CHNM's newscasts were known as Channel M News from 2003 to 2008. During those years, the station also had a reciprocal agreement with CTV Vancouver, which allowed the two stations to share news resources. The station's newscasts were rebranded as Omni News in September 2008 following the approval of its sale to Rogers, and its news sharing agreement with CIVT was also terminated.

Cantonese newscasts have maintained a one-hour broadcast from their inception until 2010. It was initially broadcast at 8 pm, later changed to 9 p.m. and then to 5 p.m. on March 29, 2010. On May 17, 2010, a half-hour Cantonese late-night news was added at 11 p.m. On January 20, 2013, the late-night news was moved to 8:30 p.m.

Mandarin and Punjabi newscasts were each given half an hour at the beginning, and were later extended to one hour each on September 3, 2007.

On November 7, 2011, Omni BC's newscasts were reduced to 30 minutes due to launch of Omni national newscasts and were aired right after the national newscasts.

On January 20, 2013, Omni's national newscasts in Cantonese and Mandarin were cancelled due to budget cuts.

On May 7, 2015, Rogers announced a restructuring of Omni News programs as part of cutbacks that led to the loss of 110 jobs across the company. The existing newscasts would be replaced by new public affairs-oriented programs produced in Cantonese, Mandarin, and Punjabi on May 11. The new programs featured in-depth discussion of local issues but did not feature original news reporting.

The station also produced weekly phone-in programs in Cantonese, Mandarin, and Punjabi under Multivan ownership; these programs were cancelled after the station was rebranded as Omni in September 2008. In September 2012, CHNM began operating a news bureau in Victoria; the team includes bureau chief and political expert Kim Emerson.

==Technical information==
===Subchannel===

Subchannel of CHNM-DT
| Channel | Res. | Short name | Programming |
|---|---|---|---|
| 42.1 | 1080i | CHNM-DT | Omni Television |

===Analog-to-digital conversion===
CHNM began broadcasting its digital signal on December 17, 2009, operating at reduced power.
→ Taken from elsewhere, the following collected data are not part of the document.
Thhalv10000120m.g, Thhalv10019441m.g, Thhalv10006858m.g, Thhalv10027958m.g, Thhalv10019566m.g, Thhalv10000314m.g, Thhalv10003154m.g, Thhalv10010283m.g, Thhalv10002434m.g, Thhalv10013490m.g, Thhalv10010445m.g, Thhalv10008448m.g, Thhalv10014581m.g, Thhalv10023141m.g, Thhalv10019452m.g, Thhalv10010064m.g, Thhalv10024246m.g, Thhalv10006660m.g, Thhalv10001804m.g, Thhalv10004985m.g, Thhalv10018817m.g, Thhalv10025276m.g, Thhalv10023405m.g, Thhalv10009912m.g, Thhalv10024336m.g,
Thhalv10006007m.g, Thhalv10017874m.g, Thhalv10025588m.g, Thhalv10021263m.g, Thhalv10000739m.g, Thhalv10010478m.g, Thhalv10015110m.g, Thhalv10016033m.g, Thhalv10021414m.g, Thhalv10019558m.g, Thhalv10007891m.g, Thhalv10007705m.g, Thhalv10025202m.g, Thhalv10011051m.g, Thhalv10000981m.g, Thhalv10017988m.g, Thhalv10018033m.g, Thhalv10000297m.g, Thhalv10014833m.g, Thhalv10020805m.g, Thhalv10012615m.g, Thhalv10021920m.g, Thhalv10004896m.g, Thhalv10002843m.g, Thhalv10019487m.g,
Thhalv10014355m.g, Thhalv10028952m.g, Thhalv10021455m.g, Thhalv10024542m.g, Thhalv10022626m.g, Thhalv10015286m.g, Thhalv10000843m.g, Thhalv10003129m.g, Thhalv10016179m.g, Thhalv10010015m.g, Thhalv10000928m.g, Thhalv10003779m.g, Thhalv10014152m.g, Thhalv10008262m.g, Thhalv10010675m.g, Thhalv10001040m.g, Thhalv10015891m.g, Thhalv10006190m.g, Thhalv10004428m.g, Thhalv10021622m.g, Thhalv10007076m.g, Thhalv10023633m.g, Thhalv10007847m.g, Thhalv10025562m.g, Thhalv10013957m.g,
Thhalv10022647m.g, Thhalv10012251m.g, Thhalv10017865m.g, Thhalv10011891m.g, Thhalv10028937m.g, Thhalv10005309m.g, Thhalv10001611m.g, Thhalv10016099m.g, Thhalv10014536m.g, Thhalv10004981m.g, Thhalv10024552m.g, Thhalv10015291m.g, Thhalv10023251m.g, Thhalv10022119m.g, Thhalv10022776m.g, Thhalv10001491m.g, Thhalv10003046m.g, Thhalv10017628m.g, Thhalv10011054m.g, Thhalv10002514m.g, Thhalv10005492m.g, Thhalv10006523m.g, Thhalv10017735m.g, Thhalv10000058m.g, Thhalv10007194m.g,
Thhalv10023291m.g, Thhalv10027439m.g, Thhalv10026100m.g, Thhalv10026407m.g, Thhalv10027613m.g, Thhalv10010906m.g, Thhalv10024937m.g, Thhalv10006552m.g, Thhalv10016859m.g, Thhalv10018129m.g, Thhalv10011294m.g, Thhalv10005085m.g, Thhalv10028131m.g, Thhalv10005862m.g, Thhalv10019824m.g, Thhalv10008938m.g, Thhalv10021544m.g, Thhalv10003773m.g, Thhalv10025826m.g, Thhalv10018644m.g, Thhalv10027659m.g, Thhalv10024228m.g, Thhalv10018021m.g, Thhalv10002595m.g, Thhalv10015380m.g,
Thhalv10016518m.g, Thhalv10028170m.g, Thhalv10006956m.g, Thhalv10021877m.g, Thhalv10008888m.g, Thhalv10024490m.g, Thhalv10026627m.g, Thhalv10018098m.g, Thhalv10021359m.g, Thhalv10009436m.g, Thhalv10004427m.g, Thhalv10010065m.g, Thhalv10026034m.g, Thhalv10002461m.g, Thhalv10012661m.g, Thhalv10018458m.g, Thhalv10028856m.g, Thhalv10014435m.g, Thhalv10020819m.g, Thhalv10004067m.g, Thhalv10004732m.g, Thhalv10001424m.g, Thhalv10006638m.g, Thhalv10008095m.g, Thhalv10013720m.g,
Thhalv10024574m.g, Thhalv10028775m.g, Thhalv10016181m.g, Thhalv10001921m.g, Thhalv10024648m.g, Thhalv10026095m.g, Thhalv10024269m.g, Thhalv10020435m.g, Thhalv10026361m.g, Thhalv10024215m.g, Thhalv10020073m.g, Thhalv10018307m.g, Thhalv10026036m.g, Thhalv10024402m.g, Thhalv10005280m.g, Thhalv10020380m.g, Thhalv10010196m.g, Thhalv10006889m.g, Thhalv10004987m.g, Thhalv10007060m.g, Thhalv10009524m.g, Thhalv10013155m.g, Thhalv10025330m.g, Thhalv10001044m.g, Thhalv10024519m.g,
Thhalv10025993m.g, Thhalv10024253m.g, Thhalv10013378m.g, Thhalv10007428m.g, Thhalv10018443m.g, Thhalv10018561m.g, Thhalv10005426m.g, Thhalv10019131m.g, Thhalv10022555m.g, Thhalv10001970m.g, Thhalv10007927m.g, Thhalv10014432m.g, Thhalv10005757m.g, Thhalv10004509m.g, Thhalv10010100m.g, Thhalv10014809m.g, Thhalv10013334m.g, Thhalv10000442m.g, Thhalv10018189m.g, Thhalv10004002m.g, Thhalv10003853m.g, Thhalv10004767m.g, Thhalv10017984m.g, Thhalv10011512m.g, Thhalv10016260m.g,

On February 12, 2010, the CRTC approved an application to increase CHNM-DT's maximum effective power to 8.3 kilowatts. The station initially broadcast its digital signal in the 4:3 picture format (480p upconverted to 1080i), it was converted to the 16:9 format and 1080i resolution on April 26, 2011. CHNM shut down its analog signal, over UHF channel 42, on August 31, 2011, the official date on which Canadian television stations in CRTC-designated mandatory markets transitioned from analog to digital broadcasts. The station's digital signal remained on its pre-transition UHF channel 20, using virtual channel 42. The station flash cut its Victoria transmitter from analog to digital prior to August 31, 2011.